=== Begin Enclosure ===
ISO_5 | L-Leucine_C6H13NO2 [extraorganism] + L-Alanine_C3H7NO2 [extraorganism] + 4 Sodium_Na [extraorganism] + L-Arginine_C6H15N4O2 [extraorganism] + L-Lysine_C6H15N2O2 [extraorganism] + Ornithine_C5H13N2O2 [extraorganism] + L-Homoserine_C4H9NO3 [extraorganism] + L-Phenylalanine_C9H11NO2 [extraorganism] -> L-Lysine_C6H15N2O2 [cytosol] + 4 Sodium_Na [cytosol] + L-Arginine_C6H15N4O2 [cytosol] + Ornithine_C5H13N2O2 [cytosol] + L-Leucine_C6H13NO2 [cytosol] + L-Homoserine_C4H9NO3 [cytosol] + L-Alanine_C3H7NO2 [cytosol] + L-Phenylalanine_C9H11NO2 [cytosol] | several | - | - | -
ISO_575 | L-Cystine_C6H12N2O4S2 [extraorganism] + L-Lysine_C6H15N2O2 [cytosol] + L-Serine_C3H7NO3 [cytosol] + Sodium_Na [extraorganism] + 16 H2O_H2O [extraorganism] + starch, structure 1 (1,6-{7[1,4-Glc], 4[1,4-Glc]})_C66H112O56 [extraorganism] + L-Serine_C3H7NO3 [extraorganism] + glycogen, structure 2 (glycogenin-1,6-{7[1,4-Glc], 4[1,4-Glc]})_C66H111O56X [extraorganism] -> L-Serine_C3H7NO3 [cytosol] + L-Cystine_C6H12N2O4S2 [cytosol] + Sodium_Na [cytosol] + 16 D-Glucose_C6H12O6 [extraorganism] + L-Lysine_C6H15N2O2 [extraorganism] + starch, structure 2 (1,6-{2[1,4-Glc], [1,4-Glc]})_C18H32O16 [extraorganism] + L-Serine_C3H7NO3 [extraorganism] + glycogen, structure 4 (glycogenin-1,6-{2[1,4-Glc], [1,4-Glc]})_C18H31O16X [extraorganism] | several | 3.2.1.1 | - | -
Proline transport (sodium symport) (2:1) | 2 Sodium_Na [extraorganism] + L-Proline_C5H9NO2 [extraorganism] <-> 2 Sodium_Na [cytosol] + L-Proline_C5H9NO2 [cytosol] | several | - | - | -
ISO_259 | Dopamine_C8H12NO2 [extraorganism] + 4 Sodium_Na [extraorganism] + Norepinephrine_C8H12NO3 [extraorganism] <-> Norepinephrine_C8H12NO3 [cytosol] + 4 Sodium_Na [cytosol] + Dopamine_C8H12NO2 [cytosol] | several | - | - | -
ISO_794 | Taurine_C2H7NO3S [cytosol] + 2 Sodium_Na [extraorganism] + Sodium_Na [cytosol] + Taurine_C2H7NO3S [extraorganism] <-> Taurine_C2H7NO3S [cytosol] + Sodium_Na [peroxisome] + 2 Sodium_Na [cytosol] + Taurine_C2H7NO3S [peroxisome] | several | - | - | -
L-ascorbate transport via proton symport | Sodium_Na [extraorganism] + L-Ascorbate_C6H8O6 [extraorganism] <-> Sodium_Na [cytosol] + L-Ascorbate_C6H8O6 [cytosol] | several | - | - | -
Na+/K+ exchanging ATPase | 2 potassium_K [extraorganism] + ATP_C10H12N5O13P3 [cytosol] + 3 Sodium_Na [cytosol] + H2O_H2O [cytosol] -> 2 potassium_K [cytosol] + Phosphate_HO4P [cytosol] + 3 Sodium_Na [extraorganism] + ADP_C10H12N5O10P2 [cytosol] + H+_H [cytosol] | several | 3.6.3.9 | - | -
ISO_203 | 2 H+_H [extraorganism] + L-Lactate_C3H5O3 [extraorganism] + D-Lactate_C3H5O3 [extraorganism] <-> L-Lactate_C3H5O3 [cytosol] + D-Lactate_C3H5O3 [cytosol] + 2 H+_H [cytosol] | several | - | - | -
ISO_123 | 2 O2_O2 [endoplasmicReticulum] + arachidonic acid_C20H31O2 [cytosol] + Nicotinamide adenine dinucleotide phosphate - reduced_C21H26N7O17P3 [endoplasmicReticulum] + arachidonic acid_C20H31O2 [endoplasmicReticulum] + H+_H [endoplasmicReticulum] + 2 O2_O2 [cytosol] + H+_H [cytosol] + Nicotinamide adenine dinucleotide phosphate - reduced_C21H26N7O17P3 [cytosol] -> Prostaglandin H2_C20H31O5 [endoplasmicReticulum] + Prostaglandin H2_C20H31O5 [cytosol] + H2O_H2O [endoplasmicReticulum] + Nicotinamide adenine dinucleotide phosphate_C21H25N7O17P3 [cytosol] + Nicotinamide adenine dinucleotide phosphate_C21H25N7O17P3 [endoplasmicReticulum] + H2O_H2O [cytosol] | several | 1.14.99.1 | - | -
ISO_796 | H2O_H2O [mitochondria] + Biocytin_C16H28N4O4S [nucleus] + H2O_H2O [extraorganism] + Biocytin_C16H28N4O4S [cytosol] + H2O_H2O [cytosol] + H2O_H2O [nucleus] + Biocytin_C16H28N4O4S [mitochondria] + Biocytin_C16H28N4O4S [extraorganism] -> L-Lysine_C6H15N2O2 [cytosol] + Biotin_C10H15N2O3S [extraorganism] + Biotin_C10H15N2O3S [mitochondria] + Biotin_C10H15N2O3S [cytosol] + L-Lysine_C6H15N2O2 [mitochondria] + L-Lysine_C6H15N2O2 [extraorganism] + Biotin_C10H15N2O3S [nucleus] + L-Lysine_C6H15N2O2 [nucleus] | several | 3.5.1.12 | - | -
ISO_574 | (R)-Pantothenate_C9H16NO5 [extraorganism] + Biotin_C10H15N2O3S [extraorganism] + Lipoate_C8H14O2S2 [extraorganism] + 3 ATP_C10H12N5O13P3 [cytosol] + 6 Sodium_Na [extraorganism] + 3 H2O_H2O [cytosol] -> (R)-Pantothenate_C9H16NO5 [cytosol] + 3 Phosphate_HO4P [cytosol] + Biotin_C10H15N2O3S [cytosol] + 6 Sodium_Na [cytosol] + Lipoate_C8H14O2S2 [cytosol] + 3 ADP_C10H12N5O10P2 [cytosol] + 3 H+_H [cytosol] | several | - | - | -
sulfate transport via sodium symport | 2 Sodium_Na [extraorganism] + Sulfate_O4S [extraorganism] <-> 2 Sodium_Na [cytosol] + Sulfate_O4S [cytosol] | several | - | - | -
phosphate transport in/out via three Na+ symporter | 3 Sodium_Na [extraorganism] + Phosphate_HO4P [extraorganism] <-> Phosphate_HO4P [cytosol] + 3 Sodium_Na [cytosol] | several | - | - | -
Seratonin reversible transport in via sodium symport/potassium antiport (1:2) | 2 potassium_K [cytosol] + Serotonin_C10H13N2O [extraorganism] + 2 Sodium_Na [extraorganism] <-> 2 potassium_K [extraorganism] + 2 Sodium_Na [cytosol] + Serotonin_C10H13N2O [cytosol] | several | - | - | -
H+/K+ gastric/non-gastric P-ATPase and ABC ATPase | potassium_K [extraorganism] + ATP_C10H12N5O13P3 [cytosol] + H2O_H2O [cytosol] -> H+_H [extraorganism] + potassium_K [cytosol] + Phosphate_HO4P [cytosol] + ADP_C10H12N5O10P2 [cytosol] | several | 3.6.3.10 | - | -
Cys-Gly transport in via proton symport | 2 H+_H [extraorganism] + Cys-Gly_C5H10N2O3S [extraorganism] -> Cys-Gly_C5H10N2O3S [cytosol] + 2 H+_H [cytosol] | several | - | - | -
ISO_156 | arachidonic acid_C20H31O2 [cytosol] + lignoceric acid_C24H47O2 [cytosol] + 6 Sodium_Na [cytosol] + Arachidic acid_C20H39O2 [cytosol] + nervonic acid_C24H45O2 [cytosol] + adrenic acid_C22H35O2 [cytosol] + cervonic acid, C22:6 n-3_C22H31O2 [cytosol] <-> arachidonic acid_C20H31O2 [extraorganism] + nervonic acid_C24H45O2 [extraorganism] + cervonic acid, C22:6 n-3_C22H31O2 [extraorganism] + 6 Sodium_Na [extraorganism] + adrenic acid_C22H35O2 [extraorganism] + Arachidic acid_C20H39O2 [extraorganism] + lignoceric acid_C24H47O2 [extraorganism] | several | - | - | -
ISO_917 | 2 Uridine_C9H12N2O6 [extraorganism] + 2 Thymidine_C10H14N2O5 [extraorganism] + 2 Cytidine_C9H13N3O5 [extraorganism] + 2 Adenosine_C10H13N5O4 [extraorganism] + 2 Guanosine_C10H13N5O5 [extraorganism] + 2 Inosine_C10H12N4O5 [extraorganism] + 18 Sodium_Na [extraorganism] -> 2 Thymidine_C10H14N2O5 [cytosol] + 2 Guanosine_C10H13N5O5 [cytosol] + 2 Adenosine_C10H13N5O4 [cytosol] + 2 Inosine_C10H12N4O5 [cytosol] + 2 Uridine_C9H12N2O6 [cytosol] + 2 Cytidine_C9H13N3O5 [cytosol] + 18 Sodium_Na [cytosol] | several | - | - | -
ISO_681 | Coenzyme A_C21H32N7O16P3S [cytosol] + 3alpha,7alpha,12alpha-Trihydroxy-5beta-cholestanoate [peroxisome] + 3alpha,7alpha,12alpha-Trihydroxy-5beta-cholestanoate [endoplasmicReticulum] + 3alpha,7alpha-Dihydroxy-5beta-cholestanate [endoplasmicReticulum] + 3alpha,7alpha-Dihydroxy-5beta-cholestanate [peroxisome] + 2 Coenzyme A_C21H32N7O16P3S [peroxisome] + 2 Coenzyme A_C21H32N7O16P3S [endoplasmicReticulum] + ATP_C10H12N5O13P3 [cytosol] + 4 Sodium_Na [extraorganism] + 2 ATP_C10H12N5O13P3 [peroxisome] + Uridine_C9H12N2O6 [extraorganism] + pristanic acid_C19H37O2 [cytosol] + Thymidine_C10H14N2O5 [extraorganism] + Cytidine_C9H13N3O5 [extraorganism] + Adenosine_C10H13N5O4 [extraorganism] + 2 ATP_C10H12N5O13P3 [endoplasmicReticulum] -> 3alpha,7alpha,12alpha-Trihydroxy-5beta-cholestanoyl-CoA [peroxisome] + 2 Diphosphate_HO7P2 [endoplasmicReticulum] + 2 AMP_C10H12N5O7P [peroxisome] + 3alpha,7alpha-Dihydroxy-5beta-cholestanoyl-CoA [endoplasmicReticulum] + pristanoyl coa_C40H68N7O17P3S [cytosol] + Cytidine_C9H13N3O5 [cytosol] + 4 Sodium_Na [cytosol] + Thymidine_C10H14N2O5 [cytosol] + 2 Diphosphate_HO7P2 [peroxisome] + Adenosine_C10H13N5O4 [cytosol] + 3alpha,7alpha-Dihydroxy-5beta-cholestanoyl-CoA [peroxisome] + Uridine_C9H12N2O6 [cytosol] + 3alpha,7alpha,12alpha-Trihydroxy-5beta-cholestanoyl-CoA [endoplasmicReticulum] + 2 AMP_C10H12N5O7P [endoplasmicReticulum] + AMP_C10H12N5O7P [cytosol] + Diphosphate_HO7P2 [cytosol] | several | 6.2.1.3, 6.2.1.7 | - | -
ISO_151 | 3alpha,7alpha,12alpha-Trihydroxy-5beta-cholestanoyl-CoA [peroxisome] + O2_O2 [endoplasmicReticulum] + O2_O2 [peroxisome] + 3alpha,7alpha-Dihydroxy-5beta-cholestanoyl-CoA [endoplasmicReticulum] + 3alpha,7alpha-Dihydroxy-5beta-cholestanoyl-CoA [peroxisome] + 3alpha,7alpha,12alpha-Trihydroxy-5beta-cholestanoyl-CoA [endoplasmicReticulum] -> H2O_H2O [peroxisome] + 3alpha,7alpha-Dihydroxy-5beta-cholest-24-enoyl-CoA [endoplasmicReticulum] + 3alpha,7alpha-Dihydroxy-5beta-cholest-24-enoyl-CoA [peroxisome] + H2O_H2O [endoplasmicReticulum] + 3alpha,7alpha,12alpha-Trihydroxy-5beta-cholestanoyl-CoA(S) [peroxisome] + 3alpha,7alpha,12alpha-Trihydroxy-5beta-cholestanoyl-CoA(S) [endoplasmicReticulum] | several | 5.1.99.4 | - | -
ISO_132 | Phosphatidylcholine (homo sapiens)_C8H18NO4PFULLRCO2FULLR2CO2 [GolgiApparatus] + H2O_H2O [mitochondria] + H2O_H2O [GolgiApparatus] + H2O_H2O [endoplasmicReticulum] + Phosphatidylcholine (homo sapiens)_C8H18NO4PFULLRCO2FULLR2CO2 [mitochondria] + Phosphatidylcholine (homo sapiens)_C8H18NO4PFULLRCO2FULLR2CO2 [endoplasmicReticulum] -> phosphatidic acid (homo sapiens)_C3H5O4PFULLRCO2FULLR2CO2 [endoplasmicReticulum] + phosphatidic acid (homo sapiens)_C3H5O4PFULLRCO2FULLR2CO2 [mitochondria] + phosphatidic acid (homo sapiens)_C3H5O4PFULLRCO2FULLR2CO2 [GolgiApparatus] + Choline_C5H14NO [GolgiApparatus] + H+_H [GolgiApparatus] + Choline_C5H14NO [mitochondria] + Choline_C5H14NO [endoplasmicReticulum] + H+_H [endoplasmicReticulum] + H+_H [mitochondria] | several | 3.1.4.4 | - | -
=== End Enclosure ===
* **TASK OBJECTIVE**:
An exact copy of the lines above between the line holding "Proline transport (sodium" and the line holding "ISO_259 | Dopamine_C8H12NO2", inclusive, is the whole answer.

* **RESULT OF THIS EXERCISE**:
Proline transport (sodium symport) (2:1) | 2 Sodium_Na [extraorganism] + L-Proline_C5H9NO2 [extraorganism] <-> 2 Sodium_Na [cytosol] + L-Proline_C5H9NO2 [cytosol] | several | - | - | -
ISO_259 | Dopamine_C8H12NO2 [extraorganism] + 4 Sodium_Na [extraorganism] + Norepinephrine_C8H12NO3 [extraorganism] <-> Norepinephrine_C8H12NO3 [cytosol] + 4 Sodium_Na [cytosol] + Dopamine_C8H12NO2 [cytosol] | several | - | - | -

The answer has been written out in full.